> _Exercise requirements_
Pick out all lines of the entries that include the word "nucleus" and copy them.

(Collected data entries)
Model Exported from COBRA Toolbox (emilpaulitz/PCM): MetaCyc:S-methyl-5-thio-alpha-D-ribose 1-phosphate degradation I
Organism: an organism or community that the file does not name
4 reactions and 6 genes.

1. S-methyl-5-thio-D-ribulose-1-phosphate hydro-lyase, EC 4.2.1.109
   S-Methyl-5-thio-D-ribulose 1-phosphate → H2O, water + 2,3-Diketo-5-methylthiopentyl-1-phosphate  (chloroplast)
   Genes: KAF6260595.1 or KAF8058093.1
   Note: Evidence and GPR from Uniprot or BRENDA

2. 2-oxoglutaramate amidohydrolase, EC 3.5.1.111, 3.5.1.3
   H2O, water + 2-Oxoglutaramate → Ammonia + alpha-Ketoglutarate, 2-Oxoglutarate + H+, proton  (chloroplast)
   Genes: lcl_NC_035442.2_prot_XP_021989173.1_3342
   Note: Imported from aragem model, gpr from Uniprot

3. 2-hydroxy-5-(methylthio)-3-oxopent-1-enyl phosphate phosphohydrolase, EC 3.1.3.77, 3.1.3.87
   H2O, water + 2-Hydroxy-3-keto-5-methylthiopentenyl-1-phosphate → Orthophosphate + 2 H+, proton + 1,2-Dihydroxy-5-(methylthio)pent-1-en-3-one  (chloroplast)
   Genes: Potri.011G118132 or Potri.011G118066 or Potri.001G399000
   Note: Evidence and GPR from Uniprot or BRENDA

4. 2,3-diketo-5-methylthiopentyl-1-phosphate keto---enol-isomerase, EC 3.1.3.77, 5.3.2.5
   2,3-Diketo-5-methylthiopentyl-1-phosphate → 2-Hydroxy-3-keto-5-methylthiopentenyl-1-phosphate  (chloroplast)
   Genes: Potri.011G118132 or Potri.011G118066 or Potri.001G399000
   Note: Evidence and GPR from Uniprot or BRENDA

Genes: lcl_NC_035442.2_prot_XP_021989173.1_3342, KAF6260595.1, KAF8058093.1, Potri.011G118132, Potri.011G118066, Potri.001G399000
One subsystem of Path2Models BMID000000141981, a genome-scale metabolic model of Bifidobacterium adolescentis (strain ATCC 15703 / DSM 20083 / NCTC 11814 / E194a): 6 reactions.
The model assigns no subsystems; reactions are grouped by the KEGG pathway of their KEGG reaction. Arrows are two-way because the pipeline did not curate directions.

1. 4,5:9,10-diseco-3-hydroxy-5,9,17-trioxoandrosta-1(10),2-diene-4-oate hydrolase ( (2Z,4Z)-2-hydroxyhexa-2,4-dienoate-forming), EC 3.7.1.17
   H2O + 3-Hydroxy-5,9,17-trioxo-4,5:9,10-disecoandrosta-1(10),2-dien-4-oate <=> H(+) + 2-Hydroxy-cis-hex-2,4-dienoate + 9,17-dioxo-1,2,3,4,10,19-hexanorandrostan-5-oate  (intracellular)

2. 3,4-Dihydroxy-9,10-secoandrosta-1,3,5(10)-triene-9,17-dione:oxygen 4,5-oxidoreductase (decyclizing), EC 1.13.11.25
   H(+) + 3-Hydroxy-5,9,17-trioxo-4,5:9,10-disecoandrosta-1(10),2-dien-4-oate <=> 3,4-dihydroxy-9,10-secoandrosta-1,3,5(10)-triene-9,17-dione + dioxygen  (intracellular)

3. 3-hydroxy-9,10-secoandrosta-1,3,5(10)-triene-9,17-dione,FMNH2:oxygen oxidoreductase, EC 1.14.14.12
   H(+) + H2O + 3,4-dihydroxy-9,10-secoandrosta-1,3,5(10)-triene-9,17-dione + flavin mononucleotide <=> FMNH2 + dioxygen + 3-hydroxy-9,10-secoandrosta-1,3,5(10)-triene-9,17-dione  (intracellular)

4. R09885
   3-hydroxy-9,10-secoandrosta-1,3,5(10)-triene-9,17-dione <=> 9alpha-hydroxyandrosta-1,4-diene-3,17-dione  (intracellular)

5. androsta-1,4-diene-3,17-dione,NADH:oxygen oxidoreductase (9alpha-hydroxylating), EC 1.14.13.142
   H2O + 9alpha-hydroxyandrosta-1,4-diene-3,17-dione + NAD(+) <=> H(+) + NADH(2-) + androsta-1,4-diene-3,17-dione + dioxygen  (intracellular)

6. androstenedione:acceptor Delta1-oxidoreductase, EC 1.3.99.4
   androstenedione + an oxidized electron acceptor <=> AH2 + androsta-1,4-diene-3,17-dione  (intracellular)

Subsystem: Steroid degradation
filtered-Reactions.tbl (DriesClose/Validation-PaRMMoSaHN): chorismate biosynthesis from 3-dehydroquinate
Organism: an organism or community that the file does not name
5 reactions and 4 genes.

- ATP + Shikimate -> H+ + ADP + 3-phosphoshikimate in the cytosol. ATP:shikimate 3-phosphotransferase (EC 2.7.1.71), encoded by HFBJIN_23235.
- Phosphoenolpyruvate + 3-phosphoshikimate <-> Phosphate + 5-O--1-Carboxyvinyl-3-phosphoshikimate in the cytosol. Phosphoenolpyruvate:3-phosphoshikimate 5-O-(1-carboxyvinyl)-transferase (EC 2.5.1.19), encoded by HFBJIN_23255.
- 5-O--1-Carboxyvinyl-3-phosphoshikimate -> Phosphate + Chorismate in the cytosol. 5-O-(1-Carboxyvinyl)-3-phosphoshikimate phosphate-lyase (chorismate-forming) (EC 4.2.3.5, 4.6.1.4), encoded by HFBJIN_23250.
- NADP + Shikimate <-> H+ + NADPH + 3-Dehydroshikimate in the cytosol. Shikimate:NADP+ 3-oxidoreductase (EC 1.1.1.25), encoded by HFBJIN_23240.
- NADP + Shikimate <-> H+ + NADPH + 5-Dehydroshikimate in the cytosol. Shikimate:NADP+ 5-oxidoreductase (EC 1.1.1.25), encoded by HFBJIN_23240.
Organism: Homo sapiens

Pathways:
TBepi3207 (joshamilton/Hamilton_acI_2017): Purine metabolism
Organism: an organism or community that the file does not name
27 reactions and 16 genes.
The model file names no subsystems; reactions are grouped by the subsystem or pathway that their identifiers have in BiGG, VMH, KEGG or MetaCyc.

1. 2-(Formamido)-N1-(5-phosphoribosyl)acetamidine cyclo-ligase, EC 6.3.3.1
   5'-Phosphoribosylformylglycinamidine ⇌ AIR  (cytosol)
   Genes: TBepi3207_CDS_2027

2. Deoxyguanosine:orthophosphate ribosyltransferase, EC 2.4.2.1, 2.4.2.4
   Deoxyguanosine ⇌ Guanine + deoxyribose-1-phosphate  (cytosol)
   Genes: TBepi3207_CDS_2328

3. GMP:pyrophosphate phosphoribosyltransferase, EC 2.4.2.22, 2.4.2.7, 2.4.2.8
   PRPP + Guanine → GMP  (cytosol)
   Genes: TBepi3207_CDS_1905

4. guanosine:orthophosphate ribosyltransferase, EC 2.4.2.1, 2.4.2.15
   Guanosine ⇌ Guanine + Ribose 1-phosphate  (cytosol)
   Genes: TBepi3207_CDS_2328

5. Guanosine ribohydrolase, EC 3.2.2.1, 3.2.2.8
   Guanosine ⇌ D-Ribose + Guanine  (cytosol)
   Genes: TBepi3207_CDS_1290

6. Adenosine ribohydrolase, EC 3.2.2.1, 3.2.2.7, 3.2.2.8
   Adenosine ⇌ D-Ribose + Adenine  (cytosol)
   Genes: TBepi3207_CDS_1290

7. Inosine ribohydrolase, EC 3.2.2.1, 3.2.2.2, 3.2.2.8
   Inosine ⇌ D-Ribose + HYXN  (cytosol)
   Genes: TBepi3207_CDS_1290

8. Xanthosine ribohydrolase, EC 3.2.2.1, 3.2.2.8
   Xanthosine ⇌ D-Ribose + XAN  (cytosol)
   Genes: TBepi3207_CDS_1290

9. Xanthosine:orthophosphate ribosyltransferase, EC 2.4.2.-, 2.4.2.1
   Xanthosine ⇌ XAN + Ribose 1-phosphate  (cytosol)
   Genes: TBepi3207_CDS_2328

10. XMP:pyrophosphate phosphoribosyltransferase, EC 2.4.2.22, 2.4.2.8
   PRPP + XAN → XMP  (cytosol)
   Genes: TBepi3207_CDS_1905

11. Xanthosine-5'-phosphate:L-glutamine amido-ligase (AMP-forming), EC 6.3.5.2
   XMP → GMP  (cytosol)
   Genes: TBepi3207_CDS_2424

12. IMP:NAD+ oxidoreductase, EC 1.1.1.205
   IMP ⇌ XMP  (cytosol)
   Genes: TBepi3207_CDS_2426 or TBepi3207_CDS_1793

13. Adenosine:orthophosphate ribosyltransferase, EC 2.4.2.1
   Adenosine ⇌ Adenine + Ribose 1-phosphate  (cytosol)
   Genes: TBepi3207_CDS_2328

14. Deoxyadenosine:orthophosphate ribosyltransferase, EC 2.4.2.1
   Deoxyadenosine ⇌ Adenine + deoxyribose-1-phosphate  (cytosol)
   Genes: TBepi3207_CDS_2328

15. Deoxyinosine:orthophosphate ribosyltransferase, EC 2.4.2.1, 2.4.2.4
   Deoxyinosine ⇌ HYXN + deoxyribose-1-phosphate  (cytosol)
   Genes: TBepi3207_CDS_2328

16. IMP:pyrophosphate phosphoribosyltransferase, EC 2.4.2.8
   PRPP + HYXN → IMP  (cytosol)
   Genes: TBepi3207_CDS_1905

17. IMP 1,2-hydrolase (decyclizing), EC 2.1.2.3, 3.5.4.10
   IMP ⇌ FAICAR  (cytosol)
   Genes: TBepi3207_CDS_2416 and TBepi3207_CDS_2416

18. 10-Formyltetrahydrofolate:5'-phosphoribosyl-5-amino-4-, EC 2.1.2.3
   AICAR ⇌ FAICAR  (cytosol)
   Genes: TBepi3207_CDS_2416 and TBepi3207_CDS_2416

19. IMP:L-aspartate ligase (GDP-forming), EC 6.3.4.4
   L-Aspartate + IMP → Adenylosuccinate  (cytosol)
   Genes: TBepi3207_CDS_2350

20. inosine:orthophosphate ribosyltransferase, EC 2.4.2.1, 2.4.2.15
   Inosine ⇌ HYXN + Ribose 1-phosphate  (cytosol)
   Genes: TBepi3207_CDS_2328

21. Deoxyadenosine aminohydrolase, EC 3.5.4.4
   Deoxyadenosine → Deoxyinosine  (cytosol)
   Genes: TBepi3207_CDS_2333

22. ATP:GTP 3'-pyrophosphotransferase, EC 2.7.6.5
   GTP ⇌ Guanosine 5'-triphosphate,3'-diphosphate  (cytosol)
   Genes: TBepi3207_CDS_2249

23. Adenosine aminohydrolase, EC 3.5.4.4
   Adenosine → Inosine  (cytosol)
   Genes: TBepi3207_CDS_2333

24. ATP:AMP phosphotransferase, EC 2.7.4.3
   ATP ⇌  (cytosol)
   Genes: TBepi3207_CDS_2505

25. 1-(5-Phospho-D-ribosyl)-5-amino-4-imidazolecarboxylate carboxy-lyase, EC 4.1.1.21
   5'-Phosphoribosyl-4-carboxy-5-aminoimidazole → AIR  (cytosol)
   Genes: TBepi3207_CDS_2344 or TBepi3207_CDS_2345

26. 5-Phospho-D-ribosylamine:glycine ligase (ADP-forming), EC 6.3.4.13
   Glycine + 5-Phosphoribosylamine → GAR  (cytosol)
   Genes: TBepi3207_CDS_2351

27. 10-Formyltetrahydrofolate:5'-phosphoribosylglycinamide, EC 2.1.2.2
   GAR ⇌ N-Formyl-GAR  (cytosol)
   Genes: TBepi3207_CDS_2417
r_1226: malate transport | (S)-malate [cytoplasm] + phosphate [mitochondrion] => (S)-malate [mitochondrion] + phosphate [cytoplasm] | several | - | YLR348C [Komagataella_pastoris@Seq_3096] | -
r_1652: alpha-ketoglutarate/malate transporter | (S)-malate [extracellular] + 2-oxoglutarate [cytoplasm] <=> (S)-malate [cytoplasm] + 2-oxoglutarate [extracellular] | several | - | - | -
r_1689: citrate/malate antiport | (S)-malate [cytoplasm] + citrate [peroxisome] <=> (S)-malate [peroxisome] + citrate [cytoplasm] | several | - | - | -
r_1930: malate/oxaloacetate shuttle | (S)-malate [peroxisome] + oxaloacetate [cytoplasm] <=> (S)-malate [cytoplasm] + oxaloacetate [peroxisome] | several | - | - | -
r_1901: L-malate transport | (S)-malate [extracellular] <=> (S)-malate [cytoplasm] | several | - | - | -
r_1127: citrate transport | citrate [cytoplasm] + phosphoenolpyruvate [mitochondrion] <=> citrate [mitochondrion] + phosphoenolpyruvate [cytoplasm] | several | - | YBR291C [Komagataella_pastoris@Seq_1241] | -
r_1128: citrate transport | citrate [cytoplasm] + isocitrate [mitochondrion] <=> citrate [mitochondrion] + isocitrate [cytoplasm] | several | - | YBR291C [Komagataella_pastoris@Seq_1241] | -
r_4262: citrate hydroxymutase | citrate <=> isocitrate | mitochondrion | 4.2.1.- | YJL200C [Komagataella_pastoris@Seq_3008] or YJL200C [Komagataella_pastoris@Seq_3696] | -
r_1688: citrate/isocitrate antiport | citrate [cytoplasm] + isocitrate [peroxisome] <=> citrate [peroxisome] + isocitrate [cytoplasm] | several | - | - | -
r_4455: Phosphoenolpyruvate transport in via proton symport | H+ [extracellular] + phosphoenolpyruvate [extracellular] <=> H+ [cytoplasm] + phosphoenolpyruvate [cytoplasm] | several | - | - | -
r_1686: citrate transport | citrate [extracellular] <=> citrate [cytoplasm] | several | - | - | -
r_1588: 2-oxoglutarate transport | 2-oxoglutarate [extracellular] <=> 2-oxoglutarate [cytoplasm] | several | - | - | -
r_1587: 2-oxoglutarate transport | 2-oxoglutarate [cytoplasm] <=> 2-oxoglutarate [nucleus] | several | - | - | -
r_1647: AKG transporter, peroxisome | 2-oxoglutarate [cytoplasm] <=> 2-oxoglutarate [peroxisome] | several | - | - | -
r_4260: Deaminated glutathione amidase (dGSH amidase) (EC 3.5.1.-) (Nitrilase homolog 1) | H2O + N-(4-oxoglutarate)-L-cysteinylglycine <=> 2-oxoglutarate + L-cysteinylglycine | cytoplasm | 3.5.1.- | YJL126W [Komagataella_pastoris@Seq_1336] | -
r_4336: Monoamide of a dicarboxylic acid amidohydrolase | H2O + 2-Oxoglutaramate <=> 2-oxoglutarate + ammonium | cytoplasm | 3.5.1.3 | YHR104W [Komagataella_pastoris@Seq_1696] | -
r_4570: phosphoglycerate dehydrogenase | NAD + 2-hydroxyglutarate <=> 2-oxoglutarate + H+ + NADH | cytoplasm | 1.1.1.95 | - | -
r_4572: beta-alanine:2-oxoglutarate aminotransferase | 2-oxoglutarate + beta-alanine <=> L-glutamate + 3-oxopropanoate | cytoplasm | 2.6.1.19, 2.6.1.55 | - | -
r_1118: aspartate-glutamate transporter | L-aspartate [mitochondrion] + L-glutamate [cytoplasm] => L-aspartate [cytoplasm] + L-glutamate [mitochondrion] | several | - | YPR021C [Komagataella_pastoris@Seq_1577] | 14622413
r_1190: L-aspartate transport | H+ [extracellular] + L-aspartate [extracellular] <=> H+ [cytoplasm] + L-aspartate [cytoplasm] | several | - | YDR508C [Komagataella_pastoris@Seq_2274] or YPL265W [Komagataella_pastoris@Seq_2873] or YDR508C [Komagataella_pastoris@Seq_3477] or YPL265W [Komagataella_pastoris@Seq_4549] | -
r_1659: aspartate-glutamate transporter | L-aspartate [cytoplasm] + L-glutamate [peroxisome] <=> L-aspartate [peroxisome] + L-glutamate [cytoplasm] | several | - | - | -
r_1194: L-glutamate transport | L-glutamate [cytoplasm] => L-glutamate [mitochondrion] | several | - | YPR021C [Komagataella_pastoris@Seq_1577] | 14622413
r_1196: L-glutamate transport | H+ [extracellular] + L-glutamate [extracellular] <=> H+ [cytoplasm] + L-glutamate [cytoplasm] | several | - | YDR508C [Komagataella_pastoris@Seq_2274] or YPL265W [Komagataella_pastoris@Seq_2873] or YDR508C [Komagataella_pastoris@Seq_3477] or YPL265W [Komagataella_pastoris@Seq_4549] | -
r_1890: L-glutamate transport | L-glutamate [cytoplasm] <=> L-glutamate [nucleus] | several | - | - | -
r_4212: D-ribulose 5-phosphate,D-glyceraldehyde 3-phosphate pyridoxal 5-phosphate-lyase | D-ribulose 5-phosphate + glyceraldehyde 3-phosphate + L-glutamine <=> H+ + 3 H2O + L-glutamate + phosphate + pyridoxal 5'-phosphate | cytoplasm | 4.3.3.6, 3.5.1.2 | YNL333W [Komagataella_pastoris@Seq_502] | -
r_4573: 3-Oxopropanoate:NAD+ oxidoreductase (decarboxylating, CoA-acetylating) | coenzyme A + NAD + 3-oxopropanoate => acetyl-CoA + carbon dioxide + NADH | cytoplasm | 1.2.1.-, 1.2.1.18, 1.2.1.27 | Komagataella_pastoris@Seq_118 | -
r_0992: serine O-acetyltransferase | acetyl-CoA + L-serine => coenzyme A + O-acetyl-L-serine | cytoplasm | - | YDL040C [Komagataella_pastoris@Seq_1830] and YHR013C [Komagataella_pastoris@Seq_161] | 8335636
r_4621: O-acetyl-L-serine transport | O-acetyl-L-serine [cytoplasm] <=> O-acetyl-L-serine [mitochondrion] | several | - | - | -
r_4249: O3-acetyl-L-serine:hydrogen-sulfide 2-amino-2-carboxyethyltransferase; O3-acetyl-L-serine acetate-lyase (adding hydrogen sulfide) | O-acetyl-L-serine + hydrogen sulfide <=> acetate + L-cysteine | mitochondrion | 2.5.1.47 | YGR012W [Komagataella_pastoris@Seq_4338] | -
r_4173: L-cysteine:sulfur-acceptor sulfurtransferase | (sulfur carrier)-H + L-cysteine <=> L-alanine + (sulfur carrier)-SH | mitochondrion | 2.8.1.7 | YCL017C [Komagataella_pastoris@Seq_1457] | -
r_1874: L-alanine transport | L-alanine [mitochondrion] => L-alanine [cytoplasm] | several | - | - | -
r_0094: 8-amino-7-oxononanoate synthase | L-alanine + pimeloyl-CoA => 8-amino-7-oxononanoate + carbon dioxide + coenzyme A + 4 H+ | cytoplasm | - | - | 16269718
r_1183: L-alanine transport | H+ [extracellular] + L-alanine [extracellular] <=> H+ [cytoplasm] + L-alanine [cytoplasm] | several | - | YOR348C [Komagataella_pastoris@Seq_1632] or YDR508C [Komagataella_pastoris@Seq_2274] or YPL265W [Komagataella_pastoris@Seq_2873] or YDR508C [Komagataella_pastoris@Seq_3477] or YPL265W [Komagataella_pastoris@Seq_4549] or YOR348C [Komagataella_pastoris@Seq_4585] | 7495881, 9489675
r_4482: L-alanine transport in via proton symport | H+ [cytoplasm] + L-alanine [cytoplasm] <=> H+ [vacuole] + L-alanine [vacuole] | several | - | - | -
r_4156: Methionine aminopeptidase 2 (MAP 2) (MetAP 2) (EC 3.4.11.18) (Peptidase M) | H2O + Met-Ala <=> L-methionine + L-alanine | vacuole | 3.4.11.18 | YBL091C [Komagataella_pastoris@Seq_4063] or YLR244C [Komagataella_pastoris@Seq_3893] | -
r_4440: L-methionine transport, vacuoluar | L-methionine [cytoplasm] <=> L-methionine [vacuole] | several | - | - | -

> _Task answer_
r_1587: 2-oxoglutarate transport | 2-oxoglutarate [cytoplasm] <=> 2-oxoglutarate [nucleus] | several | - | - | -
r_1890: L-glutamate transport | L-glutamate [cytoplasm] <=> L-glutamate [nucleus] | several | - | - | -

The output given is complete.